I'm currently writing a server which multiple clients will connect to. The communication protocol is basically that the server sends a task to the clients and the clients respond when the task is performed. The clients stay connected to the server and should never disconnect.
Currently I'm starting a new Thread to handle each client. In spirit my current solution is like this: (source from Java Concurrency in practice)
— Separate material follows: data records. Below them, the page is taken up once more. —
Model Exported from COBRA Toolbox (emilpaulitz/PCM): Purine metabolism
Organism: an organism or community that the file does not name
55 reactions and 16 genes.

- (2S)-2-[5-amino-1-(5-O-phosphonato-beta-D-ribosyl)imidazole-4-carboxamido]succinate => 5-amino-1-(5-phospho-D-ribosyl)imidazole-4-carboxamide + Fumarate in the chloroplast. 1-(5'-phosphoribosyl)-5-amino-4-(N-succinocarboxamide)-imidazole AMP-lyase (EC 4.3.2.2), encoded by ATN13_1G41600.
- (2S)-2-[5-amino-1-(5-O-phosphonato-beta-D-ribosyl)imidazole-4-carboxamido]succinate => 5-amino-1-(5-phospho-D-ribosyl)imidazole-4-carboxamide + Fumarate in the chloroplast. 1-(5'-phosphoribosyl)-5-amino-4-(N-succinocarboxamide)-imidazole AMP-lyase (EC 4.3.2.2), encoded by ATN13_4G25710.
- Aspartate + Inosine 5-Monophosphate + Guanosine triphosphate => Orthophosphate + 2 H+, proton + adenylo-succinate + Guanosine diphosphate in the chloroplast. IMP_L-Aspartate ligase (EC 6.3.4.4), encoded by ATN13_3G53040.
- Adenosine 5-monophosphate + H2O, water + H+, proton => Inosine 5-Monophosphate + Ammonia in the chloroplast. AMP aminohydrolase, no gene assigned. Evidence and GPR from Uniprot or BRENDA
- H2O, water + Inosine 5-Monophosphate => 5-Formamidoimidazole-4-carboxamide ribotide in the chloroplast. IMP 1,2-hydrolase (decyclizing) (EC 3.5.4.10), encoded by ATN13_2G34120.
- 5-Formamidoimidazole-4-carboxamide ribotide => H2O, water + Inosine 5-Monophosphate in the chloroplast. IMP 1,2-hydrolase (decyclizing) (reversible) (EC 3.5.4.10), encoded by ATN13_2G34120.
- H2O, water + Adenosine 5-triphosphate => Adenosine 5-monophosphate + Diphosphate, Pyrophosphate + H+, proton in the chloroplast. ATP pyrophosphohydrolase, no gene assigned.
- Adenosine 5-monophosphate + Adenosine 5-triphosphate => 2 Adenosine 5-diphosphate in the chloroplast. ATP:AMP phosphotransferase (EC 2.7.4.3), encoded by ATN13_5G35800.
- 2 Adenosine 5-diphosphate => Adenosine 5-monophosphate + Adenosine 5-triphosphate in the chloroplast. ATP:AMP phosphotransferase (reversible) (EC 2.7.4.3), encoded by ATN13_5G35800.
- Adenosine 5-triphosphate + Guanosine diphosphate => Adenosine 5-diphosphate + Guanosine triphosphate in the chloroplast. ATP:GDP phosphotransferase (EC 2.7.4.6), encoded by ATN13_5G62130.
- Adenosine 5-diphosphate + Nucleoside triphosphate => Adenosine 5-triphosphate + H+, proton + NDP in the chloroplast. ATP:nucleoside-diphosphate phosphotransferase (reversible) (EC 2.7.4.6), encoded by ATN13_5G62130.
- Adenosine 5-triphosphate + H+, proton + NDP => Adenosine 5-diphosphate + Nucleoside triphosphate in the chloroplast. ATP:nucleoside-diphosphate phosphotransferase (EC 2.7.4.6), encoded by ATN13_5G62130.
- Adenosine 5-diphosphate + 2 H+, proton + Guanosine diphosphate => Adenosine 5-triphosphate + GMP in the chloroplast. ATP:GMP phosphotransferase (reversible), no gene assigned. Imported from aragem model, gpr from Uniprot
- Adenosine 5-triphosphate + GMP => Adenosine 5-diphosphate + 2 H+, proton + Guanosine diphosphate in the chloroplast. ATP:GMP phosphotransferase, no gene assigned. Imported from aragem model, gpr from Uniprot
- Adenosine 5-diphosphate + ITP => Adenosine 5-triphosphate + H+, proton + IDP in the chloroplast. ATP:IDP phosphotransferase (reversible) (EC 2.7.4.6), encoded by ATN13_5G62130.
- Adenosine 5-triphosphate + Guanosine triphosphate => Adenosine 5-monophosphate + Guanosine 3'-diphosphate 5'-triphosphate in the chloroplast. ATP:GTP 3'-diphosphotransferase, encoded by ATN13_1G49640. Imported from aragem model, gpr from Uniprot
- Adenosine 5-triphosphate + Guanosine triphosphate => Adenosine 5-monophosphate + Guanosine 3'-diphosphate 5'-triphosphate in the chloroplast. ATP:GTP 3'-diphosphotransferase, encoded by ATN13_3G23120. Imported from aragem model, gpr from Uniprot
- Adenosine 5-triphosphate + 3 H+, proton + Adenosine 5-phosphosulfate => Adenosine 5-diphosphate + 3'-Phosphoadenylyl sulfate in the chloroplast. ATP:adenylylsulfate 3'-phosphotransferase, encoded by ATN13_2G15610. Imported from aragem model, gpr from Uniprot
- Adenosine 5-diphosphate + dADP => Adenosine 5-triphosphate + dAMP in the chloroplast. ATP:dAMP phosphotransferase (reversible), encoded by ATN13_5G35800.
- Adenosine 5-triphosphate + H+, proton + IDP => Adenosine 5-diphosphate + ITP in the chloroplast. ATP:IDP phosphotransferase (EC 2.7.4.6), encoded by ATN13_5G62130.
- Adenosine 5-diphosphate + dITP => Adenosine 5-triphosphate + H+, proton + dIDP in the chloroplast. ATP:dIDP phosphotransferase (reversible), encoded by ATN13_5G62130.
- Adenosine 5-triphosphate + dADP => Adenosine 5-diphosphate + dATP in the chloroplast. ATP:dADP phosphotransferase (EC 2.7.4.6), encoded by ATN13_5G62130.
- Adenosine 5-triphosphate + H+, proton + Guanosine => Adenosine 5-diphosphate + GMP in the chloroplast. ATP:guanosine 5'-phosphotransferase, no gene assigned. Evidence and GPR from Uniprot or BRENDA
- Adenosine 5-triphosphate + Xanthosine 5'-phosphate + Ammonia => Adenosine 5-monophosphate + Diphosphate, Pyrophosphate + 2 H+, proton + GMP in the chloroplast. xanthosine-5'-phosphate:ammonia ligase (AMP-forming), no gene assigned. Evidence and GPR from Uniprot or BRENDA
- Diphosphate, Pyrophosphate + Glutamate + 5-phospho-beta-D-ribosylaminium => H2O, water + Glutamine + 5-Phosphoribosyl 1-pyrophosphate in the chloroplast. 5-phosphoribosylamine:diphosphate phospho-alpha-D-ribosyltransferase (glutamate-amidating) (EC 2.4.2.14), encoded by ATN13_2G16730.
- H2O, water + 2 H+, proton + (S)-Ureidoglycolate => Glyoxylate + CO2, carbon dioxide + 2 Ammonia in the chloroplast. (S)-ureidoglycolate amidohydrolase (decarboxylating), no gene assigned. Evidence and GPR from Uniprot or BRENDA
- 5-Aminoimidazole ribonucleotide + CO2, carbon dioxide => H+, proton + 5-amino-1-(5-phosphonato-D-ribosyl)imidazolium-4-carboxylate in the chloroplast. 1-(5-phospho-D-ribosyl)-5-amino-4-imidazolecarboxylate carboxy-lyase (reversible) (EC 4.1.1.21), encoded by ATN13_2G36690.
- 2 H+, proton + D-Ribose 5-phosphate => alpha-D-Ribose 1-phosphate in the chloroplast. D-Ribose 1,5-phosphomutase (reversible), encoded by ATN13_5G50950.
- alpha-D-Ribose 1-phosphate => 2 H+, proton + D-Ribose 5-phosphate in the chloroplast. D-Ribose 1,5-phosphomutase, encoded by ATN13_5G50950.
- H2O, water + H+, proton + Inosine 5-Monophosphate + NAD+ => NADH + Xanthosine 5'-phosphate in the chloroplast. IMP:NAD+ oxidoreductase, no gene assigned. Evidence and GPR from Uniprot or BRENDA
- NADH + Xanthosine 5'-phosphate => H2O, water + H+, proton + Inosine 5-Monophosphate + NAD+ in the chloroplast. IMP:NAD+ oxidoreductase (reversible), no gene assigned. Evidence and GPR from Uniprot or BRENDA
- H2O, water + ADP-ribose => Adenosine 5-monophosphate + 4 H+, proton + D-Ribose 5-phosphate in the chloroplast. ADP-ribose ribophosphohydrolase, encoded by ATN13_2G41130. Imported from aragem model, gpr from Uniprot
- H2O, water + H+, proton + Adenosine => Inosine + Ammonia in the chloroplast. adenosine aminohydrolase, no gene assigned. Evidence and GPR from Uniprot or BRENDA
- H2O, water + Inosine => Hypoxanthine + D-Ribose in the chloroplast. inosine ribohydrolase, no gene assigned. Evidence and GPR from Uniprot or BRENDA
- Orthophosphate + 2 H+, proton + Inosine => Hypoxanthine + alpha-D-Ribose 1-phosphate in the chloroplast. inosine:phosphate alpha-D-ribosyltransferase, no gene assigned. Evidence and GPR from Uniprot or BRENDA
- Adenine + alpha-D-Ribose 1-phosphate => Orthophosphate + 2 H+, proton + Adenosine in the chloroplast. adenosine:phosphate alpha-D-ribosyltransferase (reversible), no gene assigned. Evidence and GPR from Uniprot or BRENDA
- Orthophosphate + 2 H+, proton + Adenosine => Adenine + alpha-D-Ribose 1-phosphate in the chloroplast. adenosine:phosphate alpha-D-ribosyltransferase, no gene assigned. Evidence and GPR from Uniprot or BRENDA
- Adenosine 5-triphosphate + H+, proton + dGDP => Adenosine 5-diphosphate + dGTP in the chloroplast. ATP:dGDP phosphotransferase, encoded by ATN13_5G62130.
- Orthophosphate + 2 H+, proton + Guanosine => Guanine + alpha-D-Ribose 1-phosphate in the chloroplast. guanosine:phosphate alpha-D-ribosyltransferase, no gene assigned. Evidence and GPR from Uniprot or BRENDA
- H2O, water + H+, proton + Allantoate => (S)-Ureidoglycine + CO2, carbon dioxide + Ammonia in the chloroplast. allantoate amidinohydrolase (decarboxylating), no gene assigned. Evidence and GPR from Uniprot or BRENDA
- H2O, water + H+, proton + (S)-Ureidoglycine => (S)-Ureidoglycolate + Ammonia in the chloroplast. ureidoglycine aminohydrolase;, no gene assigned. Evidence and GPR from Uniprot or BRENDA
- Adenosine 5-triphosphate + H+, proton + dIDP => Adenosine 5-diphosphate + dITP in the chloroplast. ATP:dIDP phosphotransferase, encoded by ATN13_5G62130.
- H+, proton + 5-amino-1-(5-phosphonato-D-ribosyl)imidazolium-4-carboxylate => 5-Aminoimidazole ribonucleotide + CO2, carbon dioxide in the chloroplast. 1-(5-phospho-D-ribosyl)-5-amino-4-imidazolecarboxylate carboxy-lyase (EC 4.1.1.21), encoded by ATN13_2G36690.
- H2O, water + ADP-ribose => Adenosine 5-monophosphate + 4 H+, proton + D-Ribose 5-phosphate in the chloroplast. ADP-ribose ribophosphohydrolase, encoded by ATN13_4G19100. Imported from aragem model, gpr from Uniprot
- H2O, water + Glutamine + 5-Phosphoribosyl 1-pyrophosphate => Diphosphate, Pyrophosphate + Glutamate + 5-phospho-beta-D-ribosylaminium in the chloroplast. 5-phosphoribosylamine:diphosphate phospho-alpha-D-ribosyltransferase (glutamate-amidating) (reversible) (EC 2.4.2.14), encoded by ATN13_2G16730.
- Diphosphate, Pyrophosphate + Glutamate + 5-phospho-beta-D-ribosylaminium => H2O, water + Glutamine + 5-Phosphoribosyl 1-pyrophosphate in the chloroplast. 5-phosphoribosylamine:diphosphate phospho-alpha-D-ribosyltransferase (glutamate-amidating) (EC 2.4.2.14), encoded by ATN13_4G42020.
- H2O, water + Glutamine + 5-Phosphoribosyl 1-pyrophosphate => Diphosphate, Pyrophosphate + Glutamate + 5-phospho-beta-D-ribosylaminium in the chloroplast. 5-phosphoribosylamine:diphosphate phospho-alpha-D-ribosyltransferase (glutamate-amidating) (reversible) (EC 2.4.2.14), encoded by ATN13_4G42020.
- Diphosphate, Pyrophosphate + Glutamate + 5-phospho-beta-D-ribosylaminium => H2O, water + Glutamine + 5-Phosphoribosyl 1-pyrophosphate in the chloroplast. 5-phosphoribosylamine:diphosphate phospho-alpha-D-ribosyltransferase (glutamate-amidating) (EC 2.4.2.14), encoded by ATN13_4G45990.
- H2O, water + Glutamine + 5-Phosphoribosyl 1-pyrophosphate => Diphosphate, Pyrophosphate + Glutamate + 5-phospho-beta-D-ribosylaminium in the chloroplast. 5-phosphoribosylamine:diphosphate phospho-alpha-D-ribosyltransferase (glutamate-amidating) (reversible) (EC 2.4.2.14), encoded by ATN13_4G45990.
- H2O, water + ADP-ribose => Adenosine 5-monophosphate + 2 H+, proton + alpha-D-Ribose 1-phosphate in the chloroplast. rxn01375, encoded by ATN13_4G19100. Imported from aragem model, gpr from Uniprot
- H2O, water + Allantoate => Urea + (S)-Ureidoglycolate in the chloroplast. allantoate amidinohydrolase, no gene assigned. Evidence and GPR from Uniprot or BRENDA
- H2O, water + (S)-Allantoin => Allantoate in the chloroplast. (S)-allantoin amidohydrolase, no gene assigned. Evidence and GPR from Uniprot or BRENDA
- Adenosine 5-triphosphate + dAMP => Adenosine 5-diphosphate + dADP in the chloroplast. ATP:dAMP phosphotransferase, encoded by ATN13_5G35800.
- adenylo-succinate => Adenosine 5-monophosphate + Fumarate in the chloroplast. N6-(1,2-dicarboxyethyl)AMP AMP-lyase (fumarate-forming) (EC 4.3.2.2), encoded by ATN13_1G41600.
- adenylo-succinate => Adenosine 5-monophosphate + Fumarate in the chloroplast. N6-(1,2-dicarboxyethyl)AMP AMP-lyase (fumarate-forming) (EC 4.3.2.2), encoded by ATN13_4G25710.

Genes: ATN13_3G53040, ATN13_5G35800, ATN13_5G62130, ATN13_1G49640, ATN13_3G23120, ATN13_2G15610, ATN13_2G41130, ATN13_4G19100, ATN13_5G50950, ATN13_2G16730, ATN13_4G42020, ATN13_4G45990, ATN13_1G41600, ATN13_4G25710, ATN13_2G34120, ATN13_2G36690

public class ThreadPerTaskWebServer {
public static void main(String[] args) throws IOException {
ServerSocket socket = new ServerSocket(80);
while (true) {
final Socket connection = socket.accept();
Runnable task = new Runnable() {
public void run() {
handleRequest(connection);
}
};
new Thread(task).start();
}
}
private static void handleRequest(Socket connection) {
// request-handling logic here
}
}
But I would like to use Executors since they seem more stable and scale better. So in order for the server to be able to send messages to the clients I would need to keep track of the clients separately from the Executor running them. So if I where to place the clients in an CopyOnWriteArrayList clients and then have something like this in the Server class:
Socket clientSocket = serverSocket.accept();
// The runnable that takes care of a client
ClientHandler c = new ClientHandler(clientSocket, this);
// Start executing the ClientHandler
exec.execute(c);
// Add clients to CopyOnWriteArrayList
clients.add(c);
This would allow me to iterate over the CopyOnWriteArrayList in order to send commands to all the clients and also remove disconnected ones. Would this the an robust solution? What would happen with the Executor if a runnable for some reason would propagate an exception to it?
Would this the an robust solution?
Yes, I think so. You need to make sure you either allocate the right number of threads in your fixed size pool or use a dynamic pool.
What would happen with the Executor if a runnable for some reason would propagate an exception to it?
If your code throws a RuntimeException
then the executor pool thread executing the code will stop but the pool thread count will be decremented and another thread created if the service has not already been shutdown. So the thread pool will continue to operate appropriately.
This would allow me to iterate over the CopyOnWriteArrayList in order to send commands to all the clients and also remove disconnected ones
You would not need to remove the disconnected ones unless you were saving a reference to them of course. Otherwise I can't really comment on this requirement.
If you choose the thread per connection approch and you don't want use NIO api, I believe this is a good solution. But remember that if your pool size is smaller than the number of concurrent requests you have clients pending until previous requests end.
About what happens if you got an exception in your task: the thread terminates but executor will create other threads.